WORK INSTRUCTION ▸ Please keep to the lines below from the one with "2. H+ + β-L-arabinose" through the one with "Source: MapMan bin assignment (PLAZA 5.0)", and restate them word for word, ends included.

****************************************

Pathway: Acarbose and validamycin biosynthesis - Lacticaseibacillus paracasei BL23
KEGG pathway lcb00525
Organism: Lacticaseibacillus paracasei BL23 (Prokaryotes > Bacteria > Bacilli > Lacticaseibacillus)
Class: Metabolism > Biosynthesis of other secondary metabolites

Reactions
* D-Glucose 1-phosphate => dTDP-glucose. dTTP + D-Glucose 1-phosphate <=> Diphosphate + dTDP-glucose (R02328, EC 2.7.7.24). Catalysed by glucose-1-phosphate thymidylyltransferase: rmlA (LCABL_21820), rmlA (LCABL_22230).
* dTDP-glucose => dTDP-4-oxo-6-deoxy-D-glucose. dTDP-glucose <=> dTDP-4-oxo-6-deoxy-D-glucose + H2O (R06513, EC 4.2.1.46). Catalysed by dTDP-glucose 4,6-dehydratase: rmlB (LCABL_21800), rmlB (LCABL_22210).
UDP-β-L-arabinose biosynthesis II (from β-L-arabinose)

Organism: Ananas comosus
Source: PineappleCyc enzyme list, placed on PMN pathways by enzyme name (computationally predicted pathway/genome database)

Identifier: PWY-82
Synonyms: UDP-L-arabinose biosynthesis (salvage pathway)
Pathway class: UDP-sugar Biosynthesis
Evidence in the reference record: experimental
References: PMID 14426659, 10517829, 15326166

Summary (from the reference record of this pathway):
General Information: L-Arabinose, the 4-epimer of D-xylose, is a monosaccharide found primarily in plants. It is mainly present in cell wall polymers such as pectic (rhamnogalacturonan I, rhamnogalacturonan II) and hemicellulosic (xylan, xyloglucan) components, as well as in the glycosyl-moieties of proteins such as arabinogalactan proteins and extensions [PMID 10517829, 10640355]. Although little is known of the incorporation of arabinose into these polymers or the contribution of the arabinosyl-substituents to the functions of the wall polymers, it has been demonstrated that arabinose-containing polymers are derived from UDP-L-arabinose, the activated sugar used by arabinosyltransferases. The formation of UDP-L-arabinose occurs via two routes: a) a salvage pathway leading to the formation of UDP-L-arabinose from free arabinose (this pathway), and b) a de novo synthesis route involving the epimerisation of UDP-D-xylose by a UDP-D-xylose 4-epimerase (UDP-β-L-arabinose biosynthesis I (from UDP-α-D-xylose)). In plants, the primary role of the sugar salvage pathways is presumed to be in the recycling of sugars derived from the turnover of macromolecules such as polysaccharides, galactolipids and proteoglycans, which have sugar components. Key Notes on the Enzymes: Numerous bacterial, fungal, and mammalian sugar kinase genes have been isolated and have led to the identification of three evolutionarily distinct gene families: hexokinase, ribokinase and galactokinase families. In plants, few enzymes of the galactokinase have been described: both galactokinase and arabinokinase activities have been reported in cell-free preparations from seedlings of Phaseolus aureus [PMID 14426659, 165743]; additionally, the Arabidopsis thaliana ARA1 gene encoding an arabinose kinase (its activity was detected in crude extracts) has been cloned. The formation of UDP-L-arabinose at the end of the salvage pathway is achieved by a UDP-L-arabinose pyrophosphorylase. An enzyme with such activity has been purified from pea sprouts. This enzyme (USP for 'UDP-sugar pyrophosphorylase') was shown to have a broad range of monosaccharide substrates [PMID 15326166]. Important Note: In cell wall the majority of arabinose is in a furanose, not pyranose, configuration.

Reaction steps:
1. β-L-arabinopyranose + ATP => β-L-arabinose 1-phosphate + ADP + H+ (EC 2.7.1.46; L-ARABINOKINASE-RXN)
   enzyme: arabinose kinase, encoded by Aco007485, Aco012233
2. H+ + β-L-arabinose 1-phosphate + UTP => UDP-β-L-arabinopyranose + diphosphate (EC 2.7.7.37; RXN-7401)
   no enzyme is linked to this step in the database

Genes (2): Aco007485, Aco012233
# Photosynthesis > photophosphorylation > cytochrome b6/f complex > assembly > CCB cytochrome b6 maturation system (system IV)

Organism: Sorghum bicolor
Source: MapMan bin assignment (PLAZA 5.0)

Photosynthesis > photophosphorylation > cytochrome b6/f complex > assembly > CCB cytochrome b6 maturation system (system IV) > assembly factor (CCB1) (1):
- LOC8083165 (protein COFACTOR ASSEMBLY OF COMPLEX C SUBUNIT B CCB1, chloroplastic)

Photosynthesis > photophosphorylation > cytochrome b6/f complex > assembly > CCB cytochrome b6 maturation system (system IV) > assembly factor (CCB2) (1):
LOC8063183

Photosynthesis > photophosphorylation > cytochrome b6/f complex > assembly > CCB cytochrome b6 maturation system (system IV) > assembly factor (CCB3) (1):
- LOC8077425 (ylmG homolog protein 1-1, chloroplastic)

Photosynthesis > photophosphorylation > cytochrome b6/f complex > assembly > CCB cytochrome b6 maturation system (system IV) > assembly factor (CCB4) (1):
- LOC8079594 (protein COFACTOR ASSEMBLY OF COMPLEX C SUBUNIT B CCB4, chloroplastic)

Identifier: 1.1.2.9.1
Parent terms: is a Photosynthesis > photophosphorylation > cytochrome b6/f complex > assembly
Child terms with annotated genes: Photosynthesis > photophosphorylation > cytochrome b6/f complex > assembly > CCB cytochrome b6 maturation system (system IV) > assembly factor (CCB1) (1); Photosynthesis > photophosphorylation > cytochrome b6/f complex > assembly > CCB cytochrome b6 maturation system (system IV) > assembly factor (CCB2) (1); Photosynthesis > photophosphorylation > cytochrome b6/f complex > assembly > CCB cytochrome b6 maturation system (system IV) > assembly factor (CCB3) (1); Photosynthesis > photophosphorylation > cytochrome b6/f complex > assembly > CCB cytochrome b6 maturation system (system IV) > assembly factor (CCB4) (1)
Nicotinate and nicotinamide metabolism - Magnetospirillum gryphiswaldense MSR-1
KEGG pathway mgry00760
Organism: Magnetospirillum gryphiswaldense MSR-1 (Prokaryotes > Bacteria > Alphaproteobacteria > Magnetospirillum)
Class: Metabolism > Metabolism of cofactors and vitamins

[NAD biosynthesis, aspartate => quinolinate => NAD (module M00115, complete in this genome)]
1) L-Aspartate => Iminoaspartate. L-Aspartate + Oxygen <=> Iminoaspartate + Hydrogen peroxide (R00481, EC 1.4.3.16). Catalysed by L-aspartate oxidase: nadB (MSR1_05220).
2) Iminoaspartate => Quinolinate. Quinolinate + 2 H2O + Orthophosphate <=> Iminoaspartate + Glycerone phosphate (R04292, EC 2.5.1.72). Catalysed by quinolinate synthase: nadA (MSR1_05240).
3) Quinolinate => Nicotinate D-ribonucleotide. Nicotinate D-ribonucleotide + Diphosphate + CO2 <=> Quinolinate + 5-Phospho-alpha-D-ribose 1-diphosphate (R03348, EC 2.4.2.19). Catalysed by nicotinate-nucleotide pyrophosphorylase (carboxylating): nadC_1 (MSR1_05230).
4) Nicotinate D-ribonucleotide <=> Deamino-NAD+. ATP + Nicotinate D-ribonucleotide <=> Diphosphate + Deamino-NAD+ (R03005, EC 2.7.7.18). Catalysed by nicotinate-nucleotide adenylyltransferase: nadD (MSR1_05530).
5) Deamino-NAD+ => NAD+. ATP + Deamino-NAD+ + Ammonia <=> AMP + Diphosphate + NAD+ (R00189, EC 6.3.1.5). Catalysed by NAD+ synthase: nadE (MSR1_02090).

[Further reactions]
Succinate semialdehyde => Succinate. Succinate semialdehyde + NAD+ + H2O <=> Succinate + NADH + H+ (R00713, EC 1.2.1.16). Catalysed by succinate-semialdehyde dehydrogenase / glutarate-semialdehyde dehydrogenase: davD (MSR1_16340).
Succinate semialdehyde => Succinate. Succinate semialdehyde + NADP+ + H2O <=> Succinate + NADPH + H+ (R00714, EC 1.2.1.16, 1.2.1.79). Catalysed by succinate-semialdehyde dehydrogenase / glutarate-semialdehyde dehydrogenase: davD.
Nicotinate D-ribonucleotide <=> Nicotinate. Nicotinate D-ribonucleotide + Diphosphate + ADP + Orthophosphate <=> Nicotinate + 5-Phospho-alpha-D-ribose 1-diphosphate + ATP + H2O + H+ (R01724, EC 6.3.4.21). Catalysed by nicotinate phosphoribosyltransferase: pncB (MSR1_11230).
Nicotinate D-ribonucleotide => Nicotinate D-ribonucleoside. Nicotinate D-ribonucleotide + H2O <=> Nicotinate D-ribonucleoside + Orthophosphate (R03346, EC 3.1.3.5). Catalysed by 5'/3'-nucleotidase: surE (MSR1_12140).
Deamino-NAD+ => Nicotinate D-ribonucleotide. Deamino-NAD+ + H2O <=> AMP + Nicotinate D-ribonucleotide (R03004, EC 3.6.1.22, 3.6.1.9). Catalysed by NAD+ diphosphatase: nudC (MSR1_02300); nucleoside triphosphate diphosphatase: mazG (MSR1_11220).
Nicotinamide => Nicotinate. Nicotinamide + H2O <=> Nicotinate + Ammonia (R01268, EC 3.5.1.19). Catalysed by nicotinamidase/pyrazinamidase: MSR1_11250.
NAD+ => Nicotinamide D-ribonucleotide. NAD+ + H2O <=> AMP + Nicotinamide D-ribonucleotide (R00103, EC 3.6.1.22, 3.6.1.9). Catalysed by NAD+ diphosphatase: nudC; nucleoside triphosphate diphosphatase: mazG.
Nicotinamide D-ribonucleotide <=> NAD+. ATP + Nicotinamide D-ribonucleotide <=> Diphosphate + NAD+ (R00137, EC 2.7.7.18). Catalysed by nicotinate-nucleotide adenylyltransferase: nadD.
NAD+ => NADP+. ATP + NAD+ <=> ADP + NADP+ (R00104, EC 2.7.1.23). Catalysed by NAD+ kinase: ppnK (MSR1_30790).
NAD+ => Nicotinamide. NAD+ + Histone N6-acetyl-L-lysine + H2O <=> Nicotinamide + Histone-L-lysine + O-Acetyl-ADP-ribose + H+ (R10633, EC 2.3.1.286). Catalysed by NAD-dependent protein deacetylase/lipoamidase: cobB_1 (MSR1_22610).
NAD+ => Nicotinamide. NAD+ + Protein N6-acetyl-L-lysine + H2O <=> Nicotinamide + Protein lysine + O-Acetyl-ADP-ribose + H+ (R10634, EC 2.3.1.286). Catalysed by NAD-dependent protein deacetylase/lipoamidase: cobB_1.
NAD+ <=> NADP+. NADPH + NAD+ + H+ <=> NADP+ + NADH + H+ (R13176, EC 7.1.1.1). Catalysed by proton-translocating NAD(P)+ transhydrogenase subunit alpha: pntA (MSR1_14750), pntAA (MSR1_14760); proton-translocating NAD(P)+ transhydrogenase subunit beta: pntB (MSR1_14740).
Nicotinamide D-ribonucleotide => Nicotinate D-ribonucleotide. Nicotinamide D-ribonucleotide + H2O <=> Nicotinate D-ribonucleotide + Ammonia (R02322, EC 3.5.1.42). Catalysed by nicotinamide-nucleotide amidase: pncC (MSR1_12390).
Nicotinamide D-ribonucleotide => Nicotinamide-beta-riboside. Nicotinamide D-ribonucleotide + H2O <=> Nicotinamide-beta-riboside + Orthophosphate (R02323, EC 3.1.3.5). Catalysed by 5'/3'-nucleotidase: surE.

[Modules complete in this genome]
NAD biosynthesis, aspartate => quinolinate => NAD (M00115)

****************************************

SOLUTION FOR THIS TASK ▸
2. H+ + β-L-arabinose 1-phosphate + UTP => UDP-β-L-arabinopyranose + diphosphate (EC 2.7.7.37; RXN-7401)
   no enzyme is linked to this step in the database

Genes (2): Aco007485, Aco012233
# Photosynthesis > photophosphorylation > cytochrome b6/f complex > assembly > CCB cytochrome b6 maturation system (system IV)

Organism: Sorghum bicolor
Source: MapMan bin assignment (PLAZA 5.0)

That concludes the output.